Newport Beach residents told the city’s homelessness task force this week that they’re sympathetic toward the plight of people living on the streets locally — and that’s partly why recently more-visible encampments need enforcement.
“Everyone has a natural human compassion for the homeless, but it’s insanity to allow them to just pitch a tent on any sidewalk, park or public space,” said Newport Coast resident John Schatz, who was one of about 15 people to address the task force during its meeting Monday. “It breeds disease and crime and becomes an obvious health and safety hazard for the homeless themselves as well as for the rest of the community. We’re not doing them any favors and we’re certainly not being compassionate by allowing the homeless to live in filthy encampments.”
Because Newport real estate is expensive, he said it’s more cost effective to move the needy to a cheaper location far inland for shelter and treatment.
“You may call that ‘NIMBYism,’ but I call it common sense,” he said, using an acronym meaning “not in my backyard.”
The Newport Beach task force formed earlier this year as part of a local push to address homelessness. It plans to develop strategies to integrate homelessness services and build a list of community partners, review temporary housing solutions and develop metrics to monitor homelessness reduction.
Around the time the city filled out the 10-member panel with a roster of citizens and City Council members, it also committed to spend $1 million over the next five years on homelessness outreach and housing placement through a contract with the nonprofit City Net to enhance the social services provided by the local Police Department — which also partners with the Orange County Health Care Agency to help homeless people with social, health and housing needs.

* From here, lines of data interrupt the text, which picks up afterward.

Column: NIHMS1554664-supplement-Sup_DataSet_4.xlsx-GO_MS_AB-Unnamed_140
Genes (60): A1CF, ABCG5, ACTC1, ACTR2, ADGRL3, AGT, APC, APOA2, APOBEC3G, ARL8B, ATP6V1A, BAIAP2, BMP2, CALR, CCL21, CDK4, CENPA, CNR1, CTNNA3, DBNL, DOCK7, DUSP11, FLRT3, FOXC2, FRS2, GIPC1, GK2, GTF2H2, HSF1, IL40, LRRC8A, MTCL2, NPAP1, NPY, NUP43, NXN, OS9, OXR1, P4HB, PAN2, PAPOLG, PASK, PFKFB2, PHKG1, PLA2G1B, PLEKHB2, PRDM16, PTPN13, REL, RMDN3, ROPN1L, S100A8, SHTN1, SIX3, SLC9B1, SNF8, SRSF6, STRC, SZT2, TAF1A

Column: NIHMS1554664-supplement-Sup_DataSet_4.xlsx-GO_MS_AB-Unnamed_141
Genes (58): ANK3, APC2, APOBEC3D, BARD1, BCL10, CALM3, CCT5, CD207, CDK5, CLDN19, CSE1L, CYP4F11, DHX9, ENY2, FOXO1, GFRA4, GREM1, GRIN1, HRK, IFNA2, KBTBD4, KIF11, KLHL17, LAMP5, MAD2L2, MDM2, MTOR, MYH15, MYO10, NEUROD1, NOS3, NT5DC4, OTUB1, PDE2A, POLE, POLR2D, PPP1R1A, PRKG2, PRKN, RAMP3, RAPGEF6, RCC1, RUNX1, SCN5A, SERPINE2, SF3B1, SLC9B2, SNAI1, SORT1, SPACA1, STEAP3, STK25, STXBP1, TAF8, TLR4, TOMM7, TTBK1, ZFP36L1

Column: NIHMS1554664-supplement-Sup_DataSet_4.xlsx-GO_MS_AB-Unnamed_142
Genes (59): APOBEC3C, ARL3, BDP1, CCDC88A, CDC20, CHP1, CHRNB2, CTBP1, CTNNB1, CX3CR1, DCAF6, DHX9, DLC1, DLG5, ENPEP, EPC1, EPHA4, EXT2, GDF5, GEM, HECW2, HNRNPR, ITPR2, LIMD1, MAPK15, MRPL44, MSX1, NAPG, NECTIN3, P2RX4, PARP9, PHOSPHO2, PKIB, PRKD3, PTPN1, RIPK1, RNF114, SAV1, SIRT5, SLC30A3, SLC45A2, SLCO2B1, SMTN, SNCA, SORL1, SPRY2, SRC, SRSF7, STARD5, SYBU, TERF1, TMEM201, TOMM20L, TSC1, UBE2B, VDAC1, XPO5, ZFYVE28, ZNF354B

Column: NIHMS1554664-supplement-Sup_DataSet_4.xlsx-GO_MS_AB-Unnamed_143
Genes (59): AAK1, ACP2, AGXT, ATG7, BARD1, BMI1, CARMIL2, CCR5, CDKN1A, CENPE, CHAD, CHMP3, CTDSP1, DLG2, DUOX2, EGFR, ERO1A, FBXO4, GABRB3, GATA2, GNMT, GPR3, GSN, GTF2H2, HEYL, ID1, KCNJ2, KCTD12, KIF20B, KLRK1, LCP1, LRFN3, LRRK2, MARCHF5, MICALL2, MIP, MYBPC1, MYO10, NUP54, PDE4B, PDK1, PKNOX1, POU4F1, RAD23B, RBCK1, RNASEH2B, SDCBP, SEMA4C, SLC6A18, SPN, STMN1, TACR1, THBS1, TIA1, TMEM59, TMPO, TRPV6, USP21, USP44

Column: NIHMS1554664-supplement-Sup_DataSet_4.xlsx-GO_MS_AB-Unnamed_144
Genes (58): ADRA1A, ANP32B, APOD, ARRB1, ATXN1, BAG3, CEP97, CLDN3, CLYBL, CTDSPL, DNAI4, DYNC1LI2, EFNA1, ELAPOR1, EPRS1, ERO1A, FEM1B, GFPT1, GRID2, GRM8, HECTD3, HECW2, IFNA1, ILK, ITGAV, KIF2B, LIMD1, MAP2K5, MAPK15, MARK1, MTOR, MYO18A, NEK2, PAK1, PC, PITX2, PLCG1, PLIN5, POLR2K, PPP3CA, PRDM14, PRKAA2, PRMT2, PTH, RHCG, RRAD, SCN10A, SFPQ, SLC13A4, SLC5A6, SNX14, SPRY2, SPTBN4, SYBU, SYNGR3, THADA, THRA, TTLL5

Column: NIHMS1554664-supplement-Sup_DataSet_4.xlsx-GO_MS_AB-Unnamed_145
Genes (59): AKR1C3, ANXA11, AXL, BCAS2, CD63, CENPE, CHAD, DHFR, EPAS1, FGF2, FICD, FYRD1, GAS2, GJB2, GLUL, GPR183, HAND2, HIP1, HOMER1, IL1B, LAMTOR2, LPAR1, MED27, MTDH, MYO1A, MYO6, NR6A1, NSL1, NTRK1, NUMA1, NUP153, OPA1, PFKM, PI15, PLCB1, POLR2K, PRICKLE1, PTPRG, RNF6, RPS3, SBDS, SEMG1, SHC1, SLC19A1, SLC2A5, SLC3A1, SLC4A2, SLIRP, SPATA22, STAC3, TEKT5, THBS1, TNNI3K, TNRC18, TRMO, UBB, VCAM1, WRAP73, ZNRF2

Column: NIHMS1554664-supplement-Sup_DataSet_4.xlsx-GO_MS_AB-Unnamed_146
Genes (59): ADORA2A, AHNAK, ARHGEF2, ATM, ATP1B1, ATP6V1B1, BLOC1S1, BMP4, BNIP2, CABYR, CBX3, CDK18, CENPF, CHRM4, CPT1B, CREBRF, CTNNB1, CXCL9, DAB2IP, DLL1, DNAJB9, DNMT3A, DUSP5, DZIP3, EIF6, ENOPH1, ESCO1, FARP1, GCHFR, HOXB9, INSIG2, KCTD3, KNTC1, MDM4, MYBPC1, MYO5B, NELFA, NOTCH1, NPPC, NUP58, PCYT1A, PDCL, PLA2G12B, PMF1, POM121, RANBP2, RNF139, RPS3, SAXO1, SLC7A13, SORL1, SRSF11, STATH, SUSD5, SVIL, TSC1, UHRF2, WLS, ZEB1

Column: NIHMS1554664-supplement-Sup_DataSet_4.xlsx-GO_MS_AB-Unnamed_147
Genes (59): ALOX15, ANKRD1, ATP2A1, BBS4, CAST, CCND2, CDC42EP2, CELF1, CX3CR1, DNAAF1, DOCK7, EML3, FOXH1, G3BP2, GNAQ, HBB, HERC2, HOXA7, ILK, IPO4, LTC4S, LTV1, MTOR, MYO5A, NANOS2, NEK2, NRBF2, NUP85, OMD, OPRL1, OR10A4, P3H4, PARP9, PLCE1, PLEKHM2, PMVK, POLR1E, PPP1R3A, PRKCE, PRPF3, PSPH, RACK1, RDX, RNF112, RXRA, SCRIB, SELP, SEPTIN12, SLC16A9, SLC25A23, SLC8A2, SLCO1C1, SNTB2, SOHLH2, SORL1, TBX20, TOR1B, TOX, WDPCP

Column: NIHMS1554664-supplement-Sup_DataSet_4.xlsx-GO_MS_AB-Unnamed_148
Genes (58): ADGRF1, ANXA3, CASQ2, CBFA2T3, CCT8, CD164, CHEK1, CHRM2, CLDN1, CMTR1, CPO, CR1, CSE1L, CTDSPL2, DCTN1, DUSP5, FBN2, FEZ2, GAD1, GADD45A, GREM1, HKDC1, IL1B, INS, ITGB1BP1, JAKMIP1, KATNB1, KIF2C, MAP6, MITF, MMP3, MYH6, NPAT, OPA1, PAIP2, PANK2, PCCA, PLPP5, PML, PRKCI, PTBP2, PTEN, QTRT1, RAD21, REL, RGPD4, RPS6KA1, RRAGC, SEMA7A, SLC25A23, SLC38A4, SLC6A5, SMO, STAT3, TAF5, TOMM7, TOR1A, UCHL1

Column: NIHMS1554664-supplement-Sup_DataSet_4.xlsx-GO_MS_AB-Unnamed_149
Genes (58): ANXA5, BCL2L11, CCR7, CCSAP, CDC16, CDYL, CLTC, CPEB1, DDN, DERL1, ECE1, FANCM, FOXA2, GAP43, GDNF, GHSR, GRIN1, HK1, HP, IGFBP7, KIF20B, LEF1, LRRC17, MAD2L1BP, MAEL, MAFB, MAP7D1, MBTPS1, MED1, METTL21C, MPP7, MSTN, MYL4, MYO1C, NARS2, NEUROD1, NKX6-3, OSMR, PDE5A, PINK1, PIWIL2, PKD2, PLA2G4B, PLD2, PLEKHG5, PLPPR1, PRDX6, PTPRD, RPS7, SENP5, SLC33A2, SLC7A1, SMAD3, STK11, THRB, TMBIM1, TOMM20L, VDAC1

Column: NIHMS1554664-supplement-Sup_DataSet_4.xlsx-GO_MS_AB-Unnamed_150
Genes (57): ABCG2, ACVR2A, ADGRB1, APOA2, ATP6V0B, BARD1, BMP2, C3AR1, CDC20, CETN3, CKAP4, CSNK1D, DAPK3, DDA1, EGF, FER, FIS1, FITM1, FNIP1, HNRNPK, HSPA2, INPP5E, LCMT1, MALT1, MYL4, NCOR2, NR3C2, NUF2, NUP85, PDE6H, PHKG2, PLN, POU4F2, PPP1R8, PYGO2, RAB2B, RGPD4, RGS3, RIPK1, RPL23, SGK1, SLC30A5, SLC38A6, SLC3A2, SMARCA5, SNTB1, SPAG17, SYTL3, TGFBR2, TGS1, TWSG1, TYMS, UBA52, UBE2V2, VPS4B, WNT3A, WRAP53

Column: NIHMS1554664-supplement-Sup_DataSet_4.xlsx-GO_MS_AB-Unnamed_151
Genes (56): AKT1, ALKBH8, AMER2, APP, AQP1, ARPP21, ATP13A4, BBS4, CAMK2G, CCAR2, CCL11, CD27, CPSF3, CTNNB1, DUSP6, EGFR, FKBP1B, FMN2, GALK2, GRID1, HNRNPU, HPGD, IFNA14, IL13, JMY, KPNA5, NEIL2, NEK9, NR1D1, NUP54, NUP62, OTX2, PAEP, PITX2, POGZ, RCSD1, RELA, SELENOS, SHMT1, SLC22A11, SLC27A2, SMARCA5, SNRPD2, SPTBN5, STX12, SYT5, TADA1, TBC1D20, TCF4, TM6SF1, TOMM6, TPH1, TPM2, TRPM6, VAMP4, WNT7A

Column: NIHMS1554664-supplement-Sup_DataSet_4.xlsx-GO_MS_AB-Unnamed_152
Genes (57): ADCY1, AKT1, ATP6V0D2, BCL2L1, BTBD3, CALCOCO2, CCSAP, CXCR6, DYRK2, EPHB1, FCSK, GOT1, HAND2, HES5, HORMAD1, IFNA17, IPO9, IQCB1, JMY, JUND, KIF1A, KIF5A, MESP1, MFSD2A, MORC3, MOV10, MTOR, NCOA2, NEK9, NR4A2, OSBPL9, PAN3, PELI2, PML, PNPT1, PRM2, PTBP3, PTK2, PTPRJ, RCSD1, RERE, RTCA, SEC24B, SLC8A1, ST8SIA3, STMN1, SYMPK, TARBP2, TGFB3, TMBIM6, TRPV5, UBA52, UBXN2A, VMA12, WEE2, ZBTB1, ZFYVE1

Column: NIHMS1554664-supplement-Sup_DataSet_4.xlsx-GO_MS_AB-Unnamed_153
Genes (56): ARL8A, BCL2, BCL2L11, BRAF, BTBD2, CHUK, CNOT8, CPTP, CRYAA, DUSP15, EMILIN1, ESRRB, F2RL3, FTO, GLDC, GLMN, GNA13, GRIN2A, GTF2E1, HYDIN, IFNA4, IQCF1, JTB, LIMS1, MED21, MTDH, NAA15, NCOA6, NCOR1, NEK2, NTRK3, NUP214, NUP58, PDXP, PNPT1, POR, PTK2B, PTPRM, RB1, RBM25, RPL11, SEPTIN7, SERPINA10, SKA1, SLC20A2, SNRPB, SPIDR, SPRN, STAT6, TIAM1, TRPM4, UNC13A, VAMP8, VMA22, VPS16, ZFYVE19

Column: NIHMS1554664-supplement-Sup_DataSet_4.xlsx-GO_MS_AB-Unnamed_154
Genes (55): ADORA2A, ARL8A, ARPP19, ASAP1, ATAD2, B4GALT5, C1QL1, CA3, CDYL, CIAO1, FMN2, FOXB1, GSTM2, GTF2A1, HELLS, HERPUD2, HSPBP1, INS, IQGAP1, KCTD8, KLRF2, LSS, MAL2, MARCKSL1, MED7, MYBPHL, MYO1E, MYO7A, NOL3, NPTN, NUP54, P4HTM, PBX3, PCID2, PDCD6IP, PDPK1, PGAM5, PIK3CA, PLEKHF1, PPP4C, PRMT6, PTK2B, SLC13A5, SLC16A4, SLC34A1, SMNDC1, STAG1, THUMPD2, TIMM23B, TOR1AIP1, UBE2C, VEGFB, VPS4B, WARS1, YEATS4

Officials from the city and Hoag Hospital also brokered a deal for the hospital to put $3 million over the next 10 years toward a potential future shelter in the area.
Between April and June, City Net workers in Newport made 141 contacts, engaged 35 people in formal case management and moved eight people off the streets, organization Vice President Matt Bates told the task force.
During last January’s Orange County Point in Time count, Newport’s recorded homeless population was 64, up from the 39 documented during the previous survey in 2017. While still just a fraction of the nearly 7,000 homeless people tallied countywide, some locals have expressed frustration that the issue is becoming a higher-profile one in the city.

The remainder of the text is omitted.